# Exercise goal
Every line of the records below that has the word "cardiomyopathy" should be copied.
*** Begin section ***
Disease: dilated cardiomyopathy 1JJ
Species: Homo sapiens
Database: Rat Genome Database disease ontology annotations
Description: A dilated cardiomyopathy that has material basis in mutation in the LAMA4 gene on chromosome 6q21.
Identifier: DOID:0110438
Synonyms: CMD1JJ; LAMA4-RELATED CONDITION
Parent terms: is a autosomal dominant disease; is a dilated cardiomyopathy
Evidence codes: IAGP association of genotype and phenotype

Genes annotated directly (1):
- LAMA4 (laminin subunit alpha 4): IAGP from ClinVar; IAGP from OMIM; IAGP from ClinVar PMID:16199547; 8 more
APLF, DNM1L, FKBP7, LOC100131691, WDR24, SIAH2, PKMYT1, TARS3, MED13, LOC100268168, LYSMD1, NUDT2, CHD4, ALKAL2, SIRT5, RHOT2, MIX23, RHOB, PREPL, SKAP2, MDP1, NUB1, RGS5, FLJ13224, NFATC3,
DKK1, GLRX2, ZNF112, ADK, WASF2, PPIP5K1, PRELID3A, MIR4522, DNAAF1, BAZ2B, TSN, LOC286059, RBPJ, KAT6B, RESF1, PKNOX2, UBLCP1, TAF1C, FAM174A, PSMD11, RACGAP1, PCNT, UBTF, TEX10, NAGK,
GTSE1-DT, PTK2, SWSAP1, LINC02897, CPLX1, ATG5, ATG16L1, PTPN12, LAMC1, HUS1, SHISA5, RGPD5, PEX7, KDM6A, CDKN2C, TRPT1, DOCK4, FYRD1, DNM3, ZNF335, RAB23, PAM16, GOLGB1, CCDC28A, ACADM,
MAP2K4, PRIMPOL, PYCR3, RPE, GPR153, GSTO2, CRTAP, H2BC4, SMG5, PRKCSH, RFXANK, ZNF394, DERA, MED12, YAP1, ZNF451, DLX6, TUBA1B, SYNJ1, CMC2, LIF, NR6A1, DHRS11, CTU2, TMEM255A,
NKAIN2, ANP32A, RTBDN, RPS27L, POLR3B, ABL1, SNORD77, FOXN3, MIR578, PHLDA3, ZNF440, ELOC, COXFA4, SERINC3, MIR1204, MYRIP, MIR4453, R3HCC1L, TMEM175, ACLY, RPL30, PLEKHM1P1, PRKCA, MGME1, NEBL,
FABP5, GID8, MIR3190, SLC26A4, RPS25, SDHAF4, TRMT1, ASNSD1, KRTAP4-3, UBR1, CXorf58, USP20, SPATS2, HERC3, MFAP1, HDAC4, H3P6, SNORD61, GRK4, LOC646999, TTC5, ZBBX, PUM3, HR, DTYMK,
LOC155060, BBOF1, SMIM11, ALG8, CYB561D1, LANCL2, IRAK4, TKFC, TMT1B, DENND10P1, ACTR3, HIF3A, WDR38, C1orf53, RPL7, SIMC1, G2E3, DLX4, PIGP, TNFRSF21, ZNF329, COL14A1, AKAP17A, MIR3193, CSRP1,
LOC100506804, LRRC56, DNAJC1, BTD, TPPP, PMS2P2, PRXL2C, MCM3AP, VASN, MIR3189, ALKBH8, FBXO46, BNIP3L, THAP5, DIABLO, HCCS, SLC16A10, FBXO45, SEC61A2, NEDD1, BICD1, COPRS, SYCE3, RSRC2, GPATCH1,
MFSD8, PSMG3, LOC100128531, ST20-MTHFS, ANKLE2, ZNF124, CKMT1A, CLPX, ATP5F1A, KLHL22, HPD, ZNF169, KCTD13, GNG12, SCAND2P, CEBPA, ANKDD1A, H3C1, BAP1, ARHGEF26-AS1, SETD9, DDX28, LOC100506469, MORN5, H3C14,
PAK5, KIF26A, LGR6, MIR3651, PNPLA2, TRPC4AP, TARS1, KDM3B, ZFP69B, ZNF527, TANC1, FBXL13, MYO9A, BHLHE40, ZNF875, ENAH, ACSL4, OGA, ABHD14A-ACY1, SMARCAL1, RAB29, TESK1, MIR574, ARHGDIA, KPNA4,
C5orf22, LOC91450, ZNF174, CLTCL1, EEF1D, YIPF3, FAABTP, CBX4, PSMD14, SAXO2, USP10, TMEM132E-DT, MATR3, DNAAF4-CCPG1, CSAD, SELL, MORF4L1, ISG20L2, DKFZP434A062, TMUB1, RPP30, NEFL, MIR759, TMEM223, KIAA1328,
MRPS24, LOC100499489, LOC152225, DDX12P, ANKRD40, MAP4K4, USP46, SC5D, HAUS5, PER1, ARHGEF26, DPP8, KLHDC1, FLJ21408, TMEM126A, CAPZA1, TMX4, TIGD5, MEMO1, GNRHR2, FLT3, DIS3, BYSL, MSX1, SPAG5-AS1,
XPO1, YY1AP1, SYT11, PARP3, RPH3A, ZNF227, MIR92B, MAPK8IP2, PURA, MIR4761, RBL2, ZNF274, OTUB1, NUDT6, TRMT5, ARFIP1, PGBD4, CLYBL, TRMT1L, MIF4GD, PFDN2, ALG14, PENK, GLCCI1, LOC100129518,
ACP1, IQGAP1, ELOF1, LBH, TTC3, DMRTA2, NEO1, ST7-AS1, TAOK3, FMO4, COG7, USP25, RFC4, VPS33A, PCDH9, SPAG16, RMND1, USHBP1, CDK5R1, FUT2BP, TNFRSF10B, SNRNP48, BCL7B, SH3BP2, AAMDC,
CASKIN2, SIN3A, LOC100270804, HHIPL2, GALT, PPM1J, ENG, IRF9, TRMT10B, GRPEL2, FLCN, SUMO2, FRMD8, SDHAF3, C15orf40, TTF2, PDCD6, KIFC2, RCL1, TOPBP1, CSRP2, MPV17, MNMIP1, ORMDL2, CAPN15,
Organism: Caenorhabditis elegans
Source: WormEnrichr library Phenotypes WormBase 2018
Set type: genes associated with a phenotype

Genes (34):
klp-17, zen-4, ipla-1, dnc-2, aspm-1, klp-3, txdc-9, K08E3.13, rsa-1, ima-2, klp-15, dcn-1, dnc-1, sas-4, mel-28, klp-18, air-1, gpa-16, K08E3.11, eri-1, mei-1, cyk-4, Y53F4B.40, knl-3, imb-1,
klp-16, sas-5, cdc-14, rrf-3, zyg-9, mel-26, C17G10.13, spd-1, ran-1

Set: spindle defective early emb WBPhenotype:0000759
SPI1 (Spi-1 proto-oncogene)
Homo sapiens, ChEA3 tissue library, other lower GI

Content: genes co-expressed with the factor in samples of this tissue

Co-expressed genes (300):
ITGB2, NCF4, LAPTM5, FERMT3, CD14, SLAMF8, SELPLG, HCLS1, HCK, PIK3R5, CORO1A, ARHGAP30, CSF1R, ALOX5, VSIG4, PLCB2, CSF2RB, FGD3, THEMIS2, ITGAM, LILRB2, NCF1C, MYO1G, TNFRSF1B, CD300LF,
CD53, ARHGAP9, C3AR1, NCF2, IL10RA, PLEK, PARVG, STAB1, CYTH4, VSIR, GIMAP1-GIMAP5, BIN2, CEBPE, ARHGAP4, FGR, SMAP2, SOCS3, LCP2, ICAM1, ADAM8, ARHGDIB, C1QC, DOK2, ITGAX, MYO1F,
PECAM1, C1QB, CD163, SIRPA, RASSF5, GPSM3, FUT7, LSP1, SRGN, SIGLEC1, TREM1, CD93, PFKFB3, LILRB3, CSF3R, HK3, NFKBIA, PLEKHO2, GMIP, SIGLEC5, RAC2, CHST15, WAS, TYMP, SLA,
JAML, MMP9, LYN, PTPRE, RASAL3, TMC8, SLC2A3, TREML2, CCR1, C1QA, JAK3, CST7, PREX1, NCF1, CYBB, OSM, FMNL1, MRC1, GRB2, ARRB2, CCL2, ADGRE5, RPL7AP64, VASP, HSPA7,
APOBR, STAT5A, MCEMP1, MAFB, RP1-229K20.5, SELL, SIGLEC9, PRKCB, IFNGR2, KCNAB2, RELB, MCAM, GIMAP6, TNFAIP3, INPP5D, SELP, PPP1R16B, C3orf36, IFI30, AQP9, S1PR1, TMIGD3, TRAF1, SLCO2A1, DUSP1,
CD5, LCP1, ADH1B, IL7R, SELE, PIK3AP1, GPR42, IL4R, PIM1, CXCL1, FPR1, RP11-120K18.3, GLUL, TREML5P, DOCK2, MARCO, NFKB2, S1PR4, ALOX5AP, CXCL8, CLEC10A, BCL2A1, LRRC25, NCF1B, CSF1,
STOM, FLT4, IL18RAP, DENND3, CMKLR1, EHBP1L1, GIMAP5, PGLYRP1, HLA-DPA1, ARHGAP45, HLA-E, CTSS, ARAP1, FCGR1CP, NCKAP1L, CEACAM4, FCGR3A, CCL21, IL1B, CR1, MMP25, AC255361.1, CHI3L1, HBEGF, MS4A4A,
LILRA6, LILRA1, HMOX1, CXCR1, PGD, HLA-DRB1, FCER1G, HLA-F, S100A9, LILRB4, SAMSN1, TNIP1, GIMAP8, EFHD2, ARHGAP25, ITGA7, TLR2, FPR2, SLAMF1, NFKB1, PTAFR, LTB, ACSL1, IQCJ-SCHIP1, CD4,
CCL3, IRAK3, ADGRG3, PDE1B, RALGDS, HLA-C, GATA1, THBS1, CPA3, TBC1D10C, ACOT7, GAS7, CD74, GPR84, PLAUR, IL1R2, IRF8, MGAT1, HELZ2, SIRPG, TLR8, LTA, CD177, SLC11A1, S100A8,
GRK2, IKZF1, RETN, CYTH1, NRROS, SPATC1, SIRPD, MAN2B1, MYO9B, KLF2, CDH5, NAMPTP1, RNF19B, VWFP1, CCL11, TAGAP, MMP8, KIF21B, WDFY4, CCL4, NBEAL2, AC079325.6, PLN, CTC-435M10.3, AQP1,
SBNO2, FPR3, C11orf96, BHLHE40, IL18R1, FAM20C, PHC2, HLA-B, PLAU, C7, PIEZO1, TMEM176B, NAMPT, CXCL3, PTPRCAP, MS4A7, BCL3, GNA15, CFAP144P2, GEM, RP4-576H24.2, RP11-761N21.2, RIN3, HDC, CTSZ,
IL2RG, ANXA6, CXCL5, IRAK2, SQOR, MS4A6A, ETS2, ARHGEF1, TREML4, CYTIP, AC018755.18, SERPINB2, SIGLEC14, NLRP3, SLCO2B1, CEBPB, NLRC4, PTCRA, PTPRC, IRF1, SVIL, MNDA, SERPINB1, TYK2, GPR88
*** End section ***
# Result below
Disease: dilated cardiomyopathy 1JJ
Description: A dilated cardiomyopathy that has material basis in mutation in the LAMA4 gene on chromosome 6q21.
Parent terms: is a autosomal dominant disease; is a dilated cardiomyopathy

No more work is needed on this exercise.